その一方で、世界は急激に匿名化を果たしている。麻薬マフィアの拉致事件を匿名のハッカー集団“アノニマス”が解決し、大手メーカーの製品よりもオープンソースのソフトが重用される。世の中はとてつもない勢いで「無名の個人の時代」に向かっている。
そうした社会情勢がありながら、なぜ日本では強いリーダーが求められるのだろう。強いリーダーシップを発揮する“誰か”は、歴史上のどんな場面で必要とされてきたのだろう。現在の日本で“リーダー”が渇望される背景には、どんな心理があるのだろう。
大きな歴史のなかでの“いま”を考えてみたい。




      ◆




日本には民主主義がないのだという。
政治的・思想的な立場を問わず、さまざまな人が日本社会の未成熟を指摘している。いわく、責任の所在が不明瞭な全会一致主義だとか、あるいはマスコミの意見が民衆の“総意”になってしまうだとか——。「万人の万人による統治」という民主主義の基本原則が、この国では成り立たないのだそうだ。
そもそも民主主義とは何だろう。
簡単にいえば、民主主義とは国家や集団の「権力者」が構成員の全員であり、その意思決定を構成員の合意によって行う思想・運動・体制のことだ。「全員が権力者」という点がいちばんの特徴で、意思決定が少数者に独占される君主制や寡頭制、独裁や専制、貴族制や権威主義などと異なる。
ここで問題となるのは「合意」のあり方だ。
民主主義は、単なる多数決主義ではない。むしろ、少数者の存在を許容していくという点が、民主主義の最大の特徴だ。あくまでも意思決定は構成員の「合意」で行われるのであって、多数者の便益を最大化するという考え方ではない。
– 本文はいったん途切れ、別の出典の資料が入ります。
Path2Models BMID000000140705: Riboflavin metabolism
Organism: Meiothermus ruber (strain ATCC 35948 / DSM 1279 / VKM B-1258 / 21)
11 reactions and 12 genes.
The model assigns no subsystems; reactions are grouped by the KEGG pathway of their KEGG reaction. Arrows are two-way because the pipeline did not curate directions.

1. ATP:FMN adenylyltransferase, EC 2.7.7.2
   H(+) + ATP + flavin mononucleotide <-> diphosphate(3-) + FAD  (intracellular)
   Genes: Mrub_0996 or MetaCyc_GI6U_1018_MONOMER
   KEGG R00161

2. GTP 7,8-8,9-dihydrolase (diphosphate-forming), EC 3.5.4.25
   3 H2O + GTP <-> 2 H(+) + diphosphate(3-) + formate + 2,5-diamino-4-hydroxy-6-(5-phosphonatoribosylamino)pyrimidine(3-)  (intracellular)
   Genes: Mrub_1253 or MetaCyc_GI6U_1282_MONOMER
   KEGG R00425

3. 2,5-Diamino-6-hydroxy-4-(5-phosphoribosylamino)-pyrimidine 2-aminohydrolase, EC 3.5.4.26
   H(+) + H2O + 2,5-diamino-4-hydroxy-6-(5-phosphonatoribosylamino)pyrimidine(3-) <-> NH4(+) + 5-amino-6-(5-phospho-D-ribosylamino)uracil  (intracellular)
   Genes: Mrub_1255 or MetaCyc_GI6U_1284_MONOMER
   KEGG R03459

4. 5-amino-6-(5-phosphoribitylamino)uracil:NADP+ 1'-oxidoreductase, EC 1.1.1.193
   H(+) + 5-amino-6-(5-phospho-D-ribosylamino)uracil + NADPH <-> 5-amino-6-(5-phospho-D-ribitylamino)uracil + NADP(+)  (intracellular)
   Genes: Mrub_1255 or MetaCyc_GI6U_1284_MONOMER
   KEGG R03458

5. R07280, EC 3.1.3.-
   5-amino-6-(D-ribitylamino)uracil + phosphate <-> 5-amino-6-(5-phospho-D-ribitylamino)uracil + H2O  (intracellular)
   KEGG R07280

6. D-ribulose 5-phosphate formate-lyase (L-3,4-dihydroxybutan-2-one 4-phosphate-forming), EC 4.1.99.12
   H(+) + 1-deoxy-L-glycero-tetrulose 4-phosphate + formate <-> D-ribulose 5-phosphate(2-)  (intracellular)
   Genes: Mrub_1253 or MetaCyc_GI6U_1282_MONOMER
   KEGG R07281

7. ATP:riboflavin 5'-phosphotransferase, EC 2.7.1.26
   H(+) + flavin mononucleotide + ADP <-> riboflavin + ATP  (intracellular)
   Genes: Mrub_0996 or MetaCyc_GI6U_1018_MONOMER
   KEGG R00549

8. 6,7-Dimethyl-8-(1-D-ribityl)lumazine:6,7-dimethyl-8-(1-D-ribityl)lumazine 2,3-butanediyltransferase, EC 2.5.1.9
   H(+) + riboflavin + 5-amino-6-(D-ribitylamino)uracil <-> H(+) + 2 6,7-dimethyl-8-(1-D-ribityl)lumazine  (intracellular)
   Genes: Mrub_1254 or MetaCyc_GI6U_1283_MONOMER or MetaCyc_GI6U_1285_MONOMER
   KEGG R00066

9. 5-amino-6-(D-ribitylamino)uracil butanedionetransferase, EC 2.5.1.78, 2.5.1.9
   H(+) + 6,7-dimethyl-8-(1-D-ribityl)lumazine + 2 H2O + phosphate <-> H(+) + 1-deoxy-L-glycero-tetrulose 4-phosphate + 5-amino-6-(D-ribitylamino)uracil  (intracellular)
   Genes: Mrub_1256 or MetaCyc_GI6U_1285_MONOMER
   KEGG R04457

10. CTP:riboflavin 5'-phosphotransferase, EC 2.7.1.161
   H(+) + CDP + flavin mononucleotide <-> riboflavin + CTP(3-)  (intracellular)
   Genes: Mrub_0996
   KEGG R08574

11. FMNH2:NAD+ oxidoreductase, EC 1.5.1.-, 1.5.1.29, 1.5.1.39, 1.5.1.41, 1.5.1.42
   2 H(+) + NADH(2-) + flavin mononucleotide <-> FMNH2 + NAD(+)  (intracellular)
   Genes: MetaCyc_GI6U_777_MONOMER or MetaCyc_GI6U_2155_MONOMER
   KEGG R05705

なぜ少数者をないがしろにしてはいけないのだろう:歴史をふり返れば、その理由は明らかだ。



例えば東ローマ帝国の最期の都市コンスタンティノープル(現イスタンブール)は、1453年、オスマン帝国の第7代皇帝メフメト2世により滅ぼされた。紀元前27年から実に1500年近く続いたローマ帝国の歴史は、ここで幕を閉じた。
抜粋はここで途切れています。